Background Stroke is a leading cause of both death and impairment worldwide. The Blood-Brain Barrier (BBB) is opened during ischemia, and Cathepsin L (a protease) is activated and participates in BBB opening in stroke. However, it is unknown which type of cells is responsible for the activation of this protease.

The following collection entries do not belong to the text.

Genes annotated directly (182):
- ABF1: enables, IPI with AT5G47550 PMID:28756655
- ABF3: enables, IPI with AT5G47550 PMID:28756655
- ABI3: enables, IDA PMID:30183137
- ABI4: enables, IPI with CAB3 PMID:17395793
- AGL15: enables, IDA PMID:27513887
- AGL24: enables, IPI with AGL20 PMID:18339670
- AGL8: enables, IDA PMID:28586421
- AHL1: enables, IDA PMID:15604740; IBA
- ARF1: enables, IDA PMID:9188533
- ARF19: enables, IDA PMID:23020607
- ARF2: enables, IDA PMID:21779177
- ASIL1: enables, IDA PMID:19155348
- AT1G17520: enables, IDA PMID:38566416; IEA
- AT1G22190: enables, IDA PMID:21509693; IPI with PIL5, PIL5 PMID:35351902; IBA
- AT1G36060 (Integrase-type DNA-binding superfamily protein): enables, IPI with PIL5, PIL5 PMID:35351902; IBA
- AT1G61660: enables, IDA PMID:25827016
- AT1G63490: enables, IDA PMID:31038749
- AT1G72740: enables, IDA PMID:38566416; IEA
- AT3G02400: enables, IDA PMID:28332291
- AT3G04590: enables, IDA PMID:41779129; IBA
- AT3G06590: enables, IDA PMID:24009530
- AT3G11580: enables, IDA PMID:25783029
- AT3G12977: enables, IDA PMID:30419294
- AT3G24120 (Homeodomain-like superfamily protein): enables, IDA PMID:26586833; IPI with PAP10 PMID:26586833
- AT3G45260: enables, IDA PMID:24821766
- AT3G53310: enables, IDA PMID:32391591
- AT4G03090: enables, IDA PMID:31919300; IBA
- AT4G16150: enables, IDA PMID:28351986
- AT4G17810: enables, IDA PMID:31732703
- AT4G17950: enables, IDA PMID:41644063; IBA
- AT4G31880: enables, IDA PMID:36223079
- AT4G38900: enables, IDA PMID:27660483
- AT5G01380: enables, IDA PMID:15044016
- AT5G23280 (TCP family transcription factor): enables, IPI with CYCD1;1 PMID:30474211; IBA
- AT5G43410: enables, IDA PMID:26038230; IPI with PR4 PMID:26038230; IPI with PDF1.2 PMID:26038230
- AT5G65590: enables, IDA PMID:23453954
- ATAF2: enables, IPI with AT1G68907 PMID:22937923; IEA
- ATDOF4.2: enables, IDA PMID:23095045
- ATH1 (homeobox protein ATH1): enables, IDA PMID:16497162; IDA PMID:33888582
- ATHB13: enables, IDA PMID:11247607; IEA; IBA
- ATML1: enables, IDA PMID:11439135
- B160: enables, IDA PMID:33604650
- BBX31: enables, IDA PMID:34015131
- bHLH34: enables, IDA PMID:29321786
- BPC1: enables, IDA PMID:15722463; IBA
- bZIP1: enables, IPI with MCCA PMID:26843062; IPI with THA1 PMID:26843062; IPI with AT4G38340 PMID:26843062
- bZIP16: enables, IDA PMID:18315949; IEA; IBA
- BZIP17: enables, IPI with AT4G29520 PMID:30287478
- bZIP44 (basic leucine-zipper 44): enables, IDA PMID:23461773
- BZIP53: enables, IDA PMID:15047879; IPI with ERD5 PMID:16810321; IDA PMID:19531597
- BZIP60: enables, IPI with AT5G42050 PMID:34618053
- bZIP68: enables, IDA PMID:18315949; IEA; IBA
- BZO2H1: enables, IDA PMID:16810321
- CBP60G: enables, IDA PMID:20921422; IDA PMID:21615571; IBA
- CCA1: enables, IDA PMID:21471455; IDA PMID:28790150
- CHR11: enables, IPI with YUC4 PMID:30538233
- COL3: enables, IPI with FT, BBX32 PMID:27999181
- CRC (Plant-specific transcription factor YABBY family protein): enables, IPI with YUC4 PMID:30538233
- DDF1: enables, IPI with GA2OX7 PMID:18643985
- DI19: enables, IDA PMID:23404561; IBA
- DOF4.3: enables, IDA PMID:23095045
- DUO1: enables, IDA PMID:21285328
- DYT1: enables, IPI with TDF1 PMID:25284309; IBA
- EDM2: enables, IDA PMID:23940361
- EEL: enables, IDA PMID:32690755
- ERF53: enables, IDA PMID:23625358
- ERF7: enables, IDA PMID:15994908
- ERF73: enables, IDA PMID:24728113; IDA PMID:32977426
- FLP: enables, IDA PMID:20675570; IEA
- GBF1: enables, IDA PMID:1373374; IEA; IBA
- GBF2: enables, IDA PMID:1373374; IEA; IBA
- GBF3 (G-box binding factor 3): enables, IDA PMID:1373374; IEA; IBA
- GBF4: enables, IDA PMID:8146148
- GBF6: enables, IDA PMID:15047879
- GL2 (HD-ZIP IV family of homeobox-leucine zipper protein with lipid-binding START domain-containing protein): enables, IPI with RHD6 PMID:26486447; IPI with LRL1 PMID:26486447; IPI with LRL2 PMID:26486447; IPI with RSL2 PMID:26486447; 1 more
- GT-1: enables, IDA PMID:7866025
- GTL1: enables, IDA PMID:21169508; IEA
- HAT3.1: enables, IDA PMID:17530779; IEA
- HB-1: enables, IDA PMID:11247607; IDA PMID:8253077; IEA; IBA
- HB-2: enables, IDA PMID:8253077; IEA
- HB-3: enables, IDA PMID:11247607; IEA; IBA
- HB16: enables, IDA PMID:11247607; IEA; IBA
- HB17: enables, IPI with SIGE PMID:28358040; IEA
- HB33: enables, IDA PMID:16428600
- HB5 (homeobox protein 5): enables, IDA PMID:11247607; IEA; IBA
- HB51: enables, IDA PMID:16554366; IBA
- HB6: enables, IDA PMID:11247607; IEA; IBA
- HDA9: enables, IDA PMID:27873573
- HDG7 (homeodomain GLABROUS 7): enables, IDA PMID:16778018
- HDG9: enables, IDA PMID:16778018
- HEC1: enables, IDA PMID:26293302
- HSFA2: enables, IDA PMID:30778176; IEA
- IDD16: enables, IPI with SPCH PMID:30623555
- IDD4 (indeterminate(ID)-domain 4): enables, IDA PMID:24821766
- IDD5: enables, IDA PMID:24821766
- JKD: enables, IDA PMID:24821766
- JMJD5 (2-oxoglutarate (2OG) and Fe(II)-dependent oxygenase superfamily protein): enables, IDA PMID:29923261
- LFY: enables, IDA PMID:18784751
- LIF2: enables, IDA PMID:27495811
- MEA (SET domain-containing protein): enables, IDA PMID:16651654
- MEE45: enables, IDA PMID:33730150
- MGP: enables, IDA PMID:24821766
- MMD1: enables, IDA PMID:26348709
- MNP: enables, IDA PMID:26390296; IEA
- MYB115: enables, IPI with BZO1 PMID:26029237; IPI with scpl17 PMID:26029237; IPI with AOP3 PMID:26029237; IPI with MAM1 PMID:26029237; 1 more
- MYB118: enables, IDA PMID:25194028; IPI with BZO1 PMID:26029237; IPI with scpl17 PMID:26029237; IPI with MAM1 PMID:26029237; 1 more
- MYB33: enables, IDA PMID:15226253
- MYB3R-4: enables, IDA PMID:21862669
- MYB49: enables, IDA PMID:30782964; IPI with HIPP22, AT4G10465, AT4G10465, BHLH101 PMID:30782964
- MYB59 (myb domain protein 59): enables, IDA PMID:30760559; IEA; IBA
- MYB80: enables, IDA PMID:21673079
- MYB88: enables, IDA PMID:20675570; IEA
- MYB94: enables, IDA PMID:25305760; IEA
- MYB96: enables, IDA PMID:21398568; IEA
- MYB98 (myb domain protein 98): enables, IDA PMID:17693534; IDA PMID:18410484
- MYBR1: enables, IDA PMID:23603962
- MYC2: enables, IDA PMID:25490915; IPI with TPS10 PMID:25490915
- NAC012: enables, IDA PMID:20935069
- NAC015 (NAC domain containing protein 15): enables, IDA PMID:27803060
- NAC025: enables, IDA PMID:30419294; IEA
- NAC050: enables, IDA PMID:24045019; IDA PMID:26617990
- NAC052: enables, IDA PMID:24045019; IDA PMID:26617990
- NAC071: enables, IDA PMID:25182467
- NAC074: enables, IDA PMID:29808023
- NAC101: enables, IDA PMID:20935069; IDA PMID:20952636
- NAC3: enables, IDA PMID:21303842
- NAC6: enables, IDA PMID:23340744; IDA PMID:29808023
- NF-YC9 (nuclear factor Y, subunit C9): enables, IDA PMID:27624486
- NGA1: enables, IDA PMID:30183137
- NTL8 (NTM1-like 8): enables, IDA PMID:28649093
- NTMC2T4: enables, IDA PMID:21252258; IPI with THAS1 PMID:21252258
- PC-MYB1: enables, IDA PMID:21862669
- PHYB: enables, IDA PMID:27789797
- PIF3: enables, IDA PMID:31732705
- PrfB3: enables, IDA PMID:21771930
- PRHA: enables, IDA PMID:9351248; IEA
- RAP2.11: enables, IDA PMID:22406475
- RAP2.4: enables, IDA PMID:21509693; IBA
- RAP2.7: enables, IDA PMID:25934507; IPI with FT PMID:25934507
- RD26: enables, IDA PMID:29659022
- REF6: enables, IMP PMID:30267471; IMP PMID:30778176; IDA PMID:31048693; IDA PMID:32257379
- RGL2: enables, IDA PMID:27624486
- RPL: enables, IDA PMID:15155890
- RVE8: enables, IDA PMID:23638299
- SARD1: enables, IDA PMID:20921422; IDA PMID:21615571; IBA
- SCR (GRAS family transcription factor): enables, IDA PMID:17446396
- SHN1: enables, IPI with LACS2 PMID:17449808
- SHR: enables, IDA PMID:16640459; IDA PMID:17446396
- SOB3: enables, IDA PMID:41779129
- SPL10: enables, IPI with AGL79 PMID:29354153
- SR1: enables, IDA PMID:12218065; IDA PMID:28351986
- SRS5: enables, IDA PMID:30150309
- STOP1: enables, IDA PMID:30559192; IPI with AT5G01720 PMID:30559192; IDA PMID:30882866; IBA
- STZ: enables, IDA PMID:15333755
- SUVR5: enables, IDA PMID:23071452
- SVP: enables, IPI with AT2G03500 PMID:25132385
- SWP: enables, IDA PMID:36063057
- TBL37: enables, IPI with MYC2 PMID:32732351
- TCP14: enables, IDA PMID:31604812; IBA
- TCP20: enables, IPI with TCP9 PMID:22718775; IPI with LOX2 PMID:22718775; IBA
- TFL2: enables, IDA PMID:27495811; IBA
- TGA1: enables, IDA PMID:20716698; IEA
- TINY2: enables, IDA PMID:16053711
- UNE10: enables, IDA PMID:31732705
- UNE16: enables, IDA PMID:26586833; IPI with PAP10 PMID:26586833
- VIP1: enables, IDA PMID:19820165; IDA PMID:25093810
- VND7: enables, IDA PMID:20935069
- VOZ1: enables, IDA PMID:15295067; IEA; IBA
- VOZ2: enables, IDA PMID:15295067; IEA; IBA
- WOX5: enables, IPI with AT2G34140 PMID:26028217
- WRI4: enables, IDA PMID:27337244
- WRKY12: enables, IPI with YSL1, YSL3 PMID:36223275; IEA
- WRKY28: enables, IDA PMID:21595875; IEA
- WRKY4: enables, IDA PMID:15705956; IDA PMID:18570649; IEA
- WRKY46: enables, IDA PMID:24773321; IDA PMID:26252246; IEA
- WRKY55: enables, IDA PMID:32680933; IPI with EDS16, PBS3, RBOHD PMID:32680933; IEA
- WRKY70 (WRKY DNA-binding protein 70): enables, IDA PMID:24104863; IEA
- YY1: enables, IDA PMID:22508367; IDA PMID:26961720; IEA
- ZF1: enables, IDA PMID:15333755; IEA
- ZF2: enables, IDA PMID:15333755
- ZF3: enables, IDA PMID:15333755; IEA
- ZFP2: enables, IDA PMID:39999844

Goal The goal of this experiment is to investigate whether Cathepsin L activity is generated during ischemia in Cerebrovascular Endothelial Cells (CEC). Methods CECs (bEND.3 cell line) in passages 25-30 were cultured in a 175 cm2 flask and passaged in 24-well plates. The cells were placed in glucose deprivation medium, then cultured in a hypoxia ischemia (HI) chamber for 3 or 6 hours. Entire proteins were extracted from the cells via cell lysis buffer. Cathepsin L activity was then evaluated with Cathepsin L activity kit from Abcam. The data were then recorded via a plate reader and analyzed by Student’s t test. Results Cathepsin L activity is decreased in the cells; however, activity was increased in supernatant from CECs at 3 and 6 hours post ischemia in vitro. Conclusion Secretion of Cathepsin L is found in the supernatant of CEC’s in oxygen glucose deprivation conditions. This indicates that ischemia activates Cathepsin L in CECs. The data also suggests that CEC is a source of Cathepsin L in ischemia. Future Direction Further experiments on varying types of cells are to be studied for Cathepsin L activity.

Funding: NIH

Program/mechanism supporting research/creative efforts: WVU's Research Apprenticeship Program (RAP) & accompanying HONR 297-level course, NIH, NSF, and AHA.